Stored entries
AGORA2 Erysipelotrichaceae nov ERR2221230: Thiamine metabolism
Organism: Erysipelotrichaceae nov ERR2221230
8 reactions and 6 genes.

1. 4-amino-5-hydroxymethyl-2-methylpyrimidine synthetase
   5-amino-1-(5-phospho-D-ribosyl)imidazole + H2O -> 4-Amino-5-hydroxymethyl-2-methylpyrimidine + glycolaldehyde + 0.5 O2 + phosphate  (cytosol)
   Genes: ERR2221230.contigs.RAST.CDS.1306

2. hydroxymethylpyrimidine kinase (ATP), EC 2.7.1.49
   4-Amino-5-hydroxymethyl-2-methylpyrimidine + ATP -> 4-Amino-2-methyl-5-phosphomethylpyrimidine + ADP + H+  (cytosol)
   Genes: ERR2221230.contigs.RAST.CDS.3355

3. phosphomethylpyrimidine kinase, EC 2.7.4.7
   4-Amino-2-methyl-5-phosphomethylpyrimidine + ATP -> 2-Methyl-4-amino-5-hydroxymethylpyrimidine diphosphate + ADP  (cytosol)
   Genes: ERR2221230.contigs.RAST.CDS.3355

4. thiamine-phosphate diphosphorylase, EC 2.5.1.3
   2-Methyl-4-amino-5-hydroxymethylpyrimidine diphosphate + 4-Methyl-5-(2-phosphoethyl)-thiazole + H+ -> Diphosphate + Thiamin monophosphate  (cytosol)
   Genes: ERR2221230.contigs.RAST.CDS.987

5. 4-amino-2-methyl-5-phosphomethylpyrimidine synthetase
   5-amino-1-(5-phospho-D-ribosyl)imidazole + H2O + NAD+ -> 4-Amino-2-methyl-5-phosphomethylpyrimidine + 2 Formate + 3 H+ + NADH  (cytosol)

6. hydroxyethylthiazole kinase, EC 2.7.1.50
   4-Methyl-5-(2-hydroxyethyl)-thiazole + ATP -> 4-Methyl-5-(2-phosphoethyl)-thiazole + ADP + H+  (cytosol)
   Genes: ERR2221230.contigs.RAST.CDS.988

7. thiazole phosphate synthesis
   ATP + L-cysteine + 1-deoxy-D-xylulose 5-phosphate + L-tyrosine -> 4-Hydroxy-benzyl alcohol + 4-Methyl-5-(2-phosphoethyl)-thiazole + L-alanine + AMP + CO2 + H2O + H+ + Diphosphate  (cytosol)
   Genes: ERR2221230.contigs.RAST.CDS.3804 and unknown genes

8. Thiamin Pyrophosphokinase (Ec 2.7.6.2)
   ATP + Thiamin -> AMP + H+ + Thiamine diphosphate  (cytosol)
   Genes: ERR2221230.contigs.RAST.CDS.92

Genes: ERR2221230.contigs.RAST.CDS.1306, ERR2221230.contigs.RAST.CDS.988, ERR2221230.contigs.RAST.CDS.3355, ERR2221230.contigs.RAST.CDS.3804, ERR2221230.contigs.RAST.CDS.92, ERR2221230.contigs.RAST.CDS.987
Cardiolipin Biosynthesis CL(10:0/i-19:0/i-20:0/22:0) (PW183954)

Organism: Homo sapiens
Category: Metabolic

Description
Cardiolipin (CL) is an important component of the inner mitochondrial membrane where it constitutes about 20% of the total lipid composition. It is essential for the optimal function of numerous enzymes that are involved in mitochondrial energy metabolism (Wikipedia). Cardiolipin biosynthesis occurs mainly in the mitochondria, but there also exists an alternative synthesis route for CDP-diacylglycerol that takes place in the endoplasmic reticulum. This second route may supplement this pathway. All membrane-localized enzymes are coloured dark green in the image. First, dihydroxyacetone phosphate (or glycerone phosphate) from glycolysis is used by the cytosolic enzyme glycerol-3-phosphate dehydrogenase [NAD(+)] to synthesize sn-glycerol 3-phosphate. Second, the mitochondrial outer membrane enzyme glycerol-3-phosphate acyltransferase esterifies an acyl-group to the sn-1 position of sn-glycerol 3-phosphate to form 1-acyl-sn-glycerol 3-phosphate (lysophosphatidic acid or LPA). Third, the enzyme 1-acyl-sn-glycerol-3-phosphate acyltransferase converts LPA into phosphatidic acid (PA or 1,2-diacyl-sn-glycerol 3-phosphate) by esterifying an acyl-group to the sn-2 position of the glycerol backbone. PA is then transferred to the inner mitochondrial membrane to continue cardiolipin synthesis. Fourth, magnesium-dependent phosphatidate cytidylyltransferase catalyzes the conversion of PA into CDP-diacylglycerol. Fifth, CDP-diacylglycerol--glycerol-3-phosphate 3-phosphatidyltransferase synthesizes phosphatidylglycerophosphate (PGP). Sixth, phosphatidylglycerophosphatase and protein-tyrosine phosphatase dephosphorylates PGP to form phosphatidylglycerol (PG). Last, cardiolipin synthase catalyzes the synthesis of cardiolipin by transferring a phosphatidyl group from a second CDP-diacylglycerol to PG. It requires a divalent metal cation cofactor.

References
PMID 16678169, PMID 21173190, PMID 22409430, PMID 18238778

▸ Exercise requirements
Lines after the one containing "ATP + L-cysteine" are not part of the task. Output the entries exactly from their first line through that one.

▸ Task response
AGORA2 Erysipelotrichaceae nov ERR2221230: Thiamine metabolism
Organism: Erysipelotrichaceae nov ERR2221230
8 reactions and 6 genes.

1. 4-amino-5-hydroxymethyl-2-methylpyrimidine synthetase
   5-amino-1-(5-phospho-D-ribosyl)imidazole + H2O -> 4-Amino-5-hydroxymethyl-2-methylpyrimidine + glycolaldehyde + 0.5 O2 + phosphate  (cytosol)
   Genes: ERR2221230.contigs.RAST.CDS.1306

2. hydroxymethylpyrimidine kinase (ATP), EC 2.7.1.49
   4-Amino-5-hydroxymethyl-2-methylpyrimidine + ATP -> 4-Amino-2-methyl-5-phosphomethylpyrimidine + ADP + H+  (cytosol)
   Genes: ERR2221230.contigs.RAST.CDS.3355

3. phosphomethylpyrimidine kinase, EC 2.7.4.7
   4-Amino-2-methyl-5-phosphomethylpyrimidine + ATP -> 2-Methyl-4-amino-5-hydroxymethylpyrimidine diphosphate + ADP  (cytosol)
   Genes: ERR2221230.contigs.RAST.CDS.3355

4. thiamine-phosphate diphosphorylase, EC 2.5.1.3
   2-Methyl-4-amino-5-hydroxymethylpyrimidine diphosphate + 4-Methyl-5-(2-phosphoethyl)-thiazole + H+ -> Diphosphate + Thiamin monophosphate  (cytosol)
   Genes: ERR2221230.contigs.RAST.CDS.987

5. 4-amino-2-methyl-5-phosphomethylpyrimidine synthetase
   5-amino-1-(5-phospho-D-ribosyl)imidazole + H2O + NAD+ -> 4-Amino-2-methyl-5-phosphomethylpyrimidine + 2 Formate + 3 H+ + NADH  (cytosol)

6. hydroxyethylthiazole kinase, EC 2.7.1.50
   4-Methyl-5-(2-hydroxyethyl)-thiazole + ATP -> 4-Methyl-5-(2-phosphoethyl)-thiazole + ADP + H+  (cytosol)
   Genes: ERR2221230.contigs.RAST.CDS.988

7. thiazole phosphate synthesis
   ATP + L-cysteine + 1-deoxy-D-xylulose 5-phosphate + L-tyrosine -> 4-Hydroxy-benzyl alcohol + 4-Methyl-5-(2-phosphoethyl)-thiazole + L-alanine + AMP + CO2 + H2O + H+ + Diphosphate  (cytosol)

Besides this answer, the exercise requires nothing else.